_What is needed:_ For this task, retype the records below exactly.

_Stored items from a collection:_
+++
Gut microbiome atlas model msp_0542: Lysine biosynthesis
Organism: [Clostridiaceae] bacterium CIM:MAG 755 / [Clostridium] sp. CAG:230 (metagenomic species pangenome msp_0542)
13 reactions.
The model file names no subsystems; reactions are grouped by the subsystem or pathway that their identifiers have in BiGG, VMH, KEGG or MetaCyc.

- 2-Oxoglutarate + L-2-Aminoadipate <=> L-Glutamate + 2-Oxoadipate in the cytosol. L-2-Aminoadipate:2-oxoglutarate aminotransferase (EC 2.6.1.39), no gene assigned.
- 2-Oxoglutarate + N-acetyl-LL-2,6-diaminopimelate <=> L-Glutamate + L-2-Acetamido-6-oxopimelate in the cytosol. Acetyl-L,L-diaminopimelate aminotransferase (EC 2.6.1.-), no gene assigned.
- 2-Oxoglutarate + N-Succinyl-L-2,6-diaminopimelate <=> L-Glutamate + N-Succinyl-L-2-amino-6-oxopimelate in the cytosol. N-Succinyl-L-2,6-diaminoheptanedioate:2-ocoglytarate (EC 2.6.1.17), no gene assigned.
- H2O + Acetyl-CoA + tetrahydrodipicolinate <=> CoA + L-2-Acetamido-6-oxopimelate in the cytosol. Acetyl-CoA:L-2,3,4,5-tetrahydrodipicolinate N2-acetyltransferase (EC 2.3.1.89), no gene assigned.
- H2O + N-acetyl-LL-2,6-diaminopimelate => Acetate + LL-2,6-Diaminopimelate in the cytosol. N6-Acetyl-LL-2,6-diaminoheptanedioate amidohydrolase (EC 3.5.1.47), no gene assigned.
- LL-2,6-Diaminopimelate <=> meso-2,6-Diaminopimelate in the cytosol. LL-2,6-Diaminoheptanedioate 2-epimerase (EC 5.1.1.7), no gene assigned.
- H+ + meso-2,6-Diaminopimelate => CO2 + L-Lysine in the cytosol. meso-2,6-Diaminoheptanedioate carboxy-lyase (EC 4.1.1.20), no gene assigned.
- H2O + NADP + meso-2,6-Diaminopimelate <=> NADPH + NH3 + H+ + L-2-Amino-6-oxopimelate in the cytosol. meso-2,6-diaminoheptanedioate:NADP+ oxidoreductase (deaminating) (EC 1.4.1.16), no gene assigned.
- ATP + meso-2,6-Diaminopimelate + UDP-N-acetylmuramoyl-L-alanyl-D-glutamate => ADP + Phosphate + H+ + UDP-N-acetylmuramoyl-L-alanyl-D-gamma-glutamyl-meso-2-6-diaminopimelate in the cytosol. UDP-N-acetylmuramoyl-L-alanyl-D-glutamate:meso-2,6- (EC 6.3.2.13), no gene assigned.
- ATP + Ala-Ala + UDP-N-acetylmuramoyl-L-alanyl-D-gamma-glutamyl-meso-2-6-diaminopimelate => ADP + Phosphate + H+ + UDP-N-acetylmuramoyl-L-alanyl-D-glutamyl-6-carboxy-L-lysyl-D-alanyl- D-alanine in the cytosol. UDP-N-acetylmuramoyl-L-alanyl-D-glutamyl-meso-2,6- (EC 6.3.2.10, 6.3.2.15), no gene assigned.
- 2-Oxoglutarate + LL-2,6-Diaminopimelate => H2O + L-Glutamate + H+ + tetrahydrodipicolinate in the cytosol. LL-2,6-diaminoheptanedioate:2-oxoglutarate aminotransferase (EC 2.6.1.83), no gene assigned.
- NAD + tetrahydrodipicolinate <=> NADH + H+ + Dihydrodipicolinate in the cytosol. 2,3,4,5-Tetrahydrodipicolinate:NAD+ oxidoreductase (EC 1.3.1.26), no gene assigned.
- NADP + tetrahydrodipicolinate <=> NADPH + H+ + Dihydrodipicolinate in the cytosol. 2,3,4,5-Tetrahydrodipicolinate:NADP+ oxidoreductase (EC 1.3.1.26), no gene assigned.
+++
_Exercise output:_
Gut microbiome atlas model msp_0542: Lysine biosynthesis
Organism: [Clostridiaceae] bacterium CIM:MAG 755 / [Clostridium] sp. CAG:230 (metagenomic species pangenome msp_0542)
13 reactions.
The model file names no subsystems; reactions are grouped by the subsystem or pathway that their identifiers have in BiGG, VMH, KEGG or MetaCyc.

- 2-Oxoglutarate + L-2-Aminoadipate <=> L-Glutamate + 2-Oxoadipate in the cytosol. L-2-Aminoadipate:2-oxoglutarate aminotransferase (EC 2.6.1.39), no gene assigned.
- 2-Oxoglutarate + N-acetyl-LL-2,6-diaminopimelate <=> L-Glutamate + L-2-Acetamido-6-oxopimelate in the cytosol. Acetyl-L,L-diaminopimelate aminotransferase (EC 2.6.1.-), no gene assigned.
- 2-Oxoglutarate + N-Succinyl-L-2,6-diaminopimelate <=> L-Glutamate + N-Succinyl-L-2-amino-6-oxopimelate in the cytosol. N-Succinyl-L-2,6-diaminoheptanedioate:2-ocoglytarate (EC 2.6.1.17), no gene assigned.
- H2O + Acetyl-CoA + tetrahydrodipicolinate <=> CoA + L-2-Acetamido-6-oxopimelate in the cytosol. Acetyl-CoA:L-2,3,4,5-tetrahydrodipicolinate N2-acetyltransferase (EC 2.3.1.89), no gene assigned.
- H2O + N-acetyl-LL-2,6-diaminopimelate => Acetate + LL-2,6-Diaminopimelate in the cytosol. N6-Acetyl-LL-2,6-diaminoheptanedioate amidohydrolase (EC 3.5.1.47), no gene assigned.
- LL-2,6-Diaminopimelate <=> meso-2,6-Diaminopimelate in the cytosol. LL-2,6-Diaminoheptanedioate 2-epimerase (EC 5.1.1.7), no gene assigned.
- H+ + meso-2,6-Diaminopimelate => CO2 + L-Lysine in the cytosol. meso-2,6-Diaminoheptanedioate carboxy-lyase (EC 4.1.1.20), no gene assigned.
- H2O + NADP + meso-2,6-Diaminopimelate <=> NADPH + NH3 + H+ + L-2-Amino-6-oxopimelate in the cytosol. meso-2,6-diaminoheptanedioate:NADP+ oxidoreductase (deaminating) (EC 1.4.1.16), no gene assigned.
- ATP + meso-2,6-Diaminopimelate + UDP-N-acetylmuramoyl-L-alanyl-D-glutamate => ADP + Phosphate + H+ + UDP-N-acetylmuramoyl-L-alanyl-D-gamma-glutamyl-meso-2-6-diaminopimelate in the cytosol. UDP-N-acetylmuramoyl-L-alanyl-D-glutamate:meso-2,6- (EC 6.3.2.13), no gene assigned.
- ATP + Ala-Ala + UDP-N-acetylmuramoyl-L-alanyl-D-gamma-glutamyl-meso-2-6-diaminopimelate => ADP + Phosphate + H+ + UDP-N-acetylmuramoyl-L-alanyl-D-glutamyl-6-carboxy-L-lysyl-D-alanyl- D-alanine in the cytosol. UDP-N-acetylmuramoyl-L-alanyl-D-glutamyl-meso-2,6- (EC 6.3.2.10, 6.3.2.15), no gene assigned.
- 2-Oxoglutarate + LL-2,6-Diaminopimelate => H2O + L-Glutamate + H+ + tetrahydrodipicolinate in the cytosol. LL-2,6-diaminoheptanedioate:2-oxoglutarate aminotransferase (EC 2.6.1.83), no gene assigned.
- NAD + tetrahydrodipicolinate <=> NADH + H+ + Dihydrodipicolinate in the cytosol. 2,3,4,5-Tetrahydrodipicolinate:NAD+ oxidoreductase (EC 1.3.1.26), no gene assigned.
- NADP + tetrahydrodipicolinate <=> NADPH + H+ + Dihydrodipicolinate in the cytosol. 2,3,4,5-Tetrahydrodipicolinate:NADP+ oxidoreductase (EC 1.3.1.26), no gene assigned.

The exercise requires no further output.